WHAT YOU SHOULD DO: Where does the word "Bacteroides" occur in the data below? Copy each line that holds it.

======== SUPPLIED ENTRIES

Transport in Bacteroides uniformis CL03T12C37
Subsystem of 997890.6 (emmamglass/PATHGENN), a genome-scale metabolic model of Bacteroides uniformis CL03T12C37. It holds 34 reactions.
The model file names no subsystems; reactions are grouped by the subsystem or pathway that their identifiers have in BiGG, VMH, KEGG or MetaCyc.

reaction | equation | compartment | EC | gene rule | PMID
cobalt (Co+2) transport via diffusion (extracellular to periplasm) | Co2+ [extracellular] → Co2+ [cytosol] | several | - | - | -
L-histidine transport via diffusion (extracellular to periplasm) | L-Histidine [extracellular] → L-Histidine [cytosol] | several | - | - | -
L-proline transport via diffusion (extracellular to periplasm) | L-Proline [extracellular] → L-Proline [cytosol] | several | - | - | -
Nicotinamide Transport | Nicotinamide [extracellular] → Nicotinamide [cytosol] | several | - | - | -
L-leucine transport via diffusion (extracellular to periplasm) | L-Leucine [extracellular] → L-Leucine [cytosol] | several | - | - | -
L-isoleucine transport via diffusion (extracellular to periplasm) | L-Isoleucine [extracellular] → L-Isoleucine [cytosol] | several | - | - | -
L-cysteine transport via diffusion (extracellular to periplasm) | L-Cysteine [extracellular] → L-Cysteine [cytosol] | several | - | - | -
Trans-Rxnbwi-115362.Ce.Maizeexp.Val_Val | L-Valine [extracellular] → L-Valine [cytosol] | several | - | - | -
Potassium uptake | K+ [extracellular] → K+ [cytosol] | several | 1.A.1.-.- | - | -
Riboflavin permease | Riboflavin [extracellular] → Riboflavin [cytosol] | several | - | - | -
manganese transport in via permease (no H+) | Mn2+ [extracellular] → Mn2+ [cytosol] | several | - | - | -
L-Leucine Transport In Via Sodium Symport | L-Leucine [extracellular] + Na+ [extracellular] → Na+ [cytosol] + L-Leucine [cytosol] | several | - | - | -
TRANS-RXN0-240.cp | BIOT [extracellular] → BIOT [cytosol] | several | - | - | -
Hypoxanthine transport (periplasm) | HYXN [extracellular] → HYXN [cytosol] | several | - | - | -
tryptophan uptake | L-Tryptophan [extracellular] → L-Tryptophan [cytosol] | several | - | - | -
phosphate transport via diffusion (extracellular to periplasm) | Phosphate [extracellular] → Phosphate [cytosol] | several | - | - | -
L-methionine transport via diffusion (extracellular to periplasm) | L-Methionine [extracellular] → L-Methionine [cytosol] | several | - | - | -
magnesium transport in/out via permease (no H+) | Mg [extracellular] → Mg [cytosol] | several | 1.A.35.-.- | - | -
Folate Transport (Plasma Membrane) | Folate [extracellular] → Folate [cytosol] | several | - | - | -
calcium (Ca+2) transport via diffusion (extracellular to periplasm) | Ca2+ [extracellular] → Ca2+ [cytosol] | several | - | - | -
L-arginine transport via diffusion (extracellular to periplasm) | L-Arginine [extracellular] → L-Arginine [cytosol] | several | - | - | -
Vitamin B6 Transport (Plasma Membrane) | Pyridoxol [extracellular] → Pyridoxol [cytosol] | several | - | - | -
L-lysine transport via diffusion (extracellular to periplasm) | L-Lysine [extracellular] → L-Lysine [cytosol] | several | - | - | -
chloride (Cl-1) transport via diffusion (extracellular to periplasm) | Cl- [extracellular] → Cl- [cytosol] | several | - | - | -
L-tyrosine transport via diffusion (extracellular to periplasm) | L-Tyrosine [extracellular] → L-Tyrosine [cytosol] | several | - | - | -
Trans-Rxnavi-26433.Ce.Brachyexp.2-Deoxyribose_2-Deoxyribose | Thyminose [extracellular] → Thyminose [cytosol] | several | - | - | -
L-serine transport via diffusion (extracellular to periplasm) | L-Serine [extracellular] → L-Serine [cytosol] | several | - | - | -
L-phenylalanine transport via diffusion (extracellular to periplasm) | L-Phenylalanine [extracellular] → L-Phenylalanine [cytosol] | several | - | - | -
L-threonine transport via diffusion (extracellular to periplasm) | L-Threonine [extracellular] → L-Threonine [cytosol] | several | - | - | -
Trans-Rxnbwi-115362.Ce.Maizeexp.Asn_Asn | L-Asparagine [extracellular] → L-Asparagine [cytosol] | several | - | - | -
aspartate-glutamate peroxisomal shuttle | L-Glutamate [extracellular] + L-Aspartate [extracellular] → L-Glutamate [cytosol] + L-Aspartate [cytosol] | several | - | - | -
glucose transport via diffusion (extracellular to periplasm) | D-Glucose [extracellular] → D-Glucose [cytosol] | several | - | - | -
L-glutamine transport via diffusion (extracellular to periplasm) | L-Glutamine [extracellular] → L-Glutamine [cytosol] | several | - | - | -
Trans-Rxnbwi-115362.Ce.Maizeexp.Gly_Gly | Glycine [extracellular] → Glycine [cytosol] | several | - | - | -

================

EXERCISE RESULT:
Transport in Bacteroides uniformis CL03T12C37
Subsystem of 997890.6 (emmamglass/PATHGENN), a genome-scale metabolic model of Bacteroides uniformis CL03T12C37. It holds 34 reactions.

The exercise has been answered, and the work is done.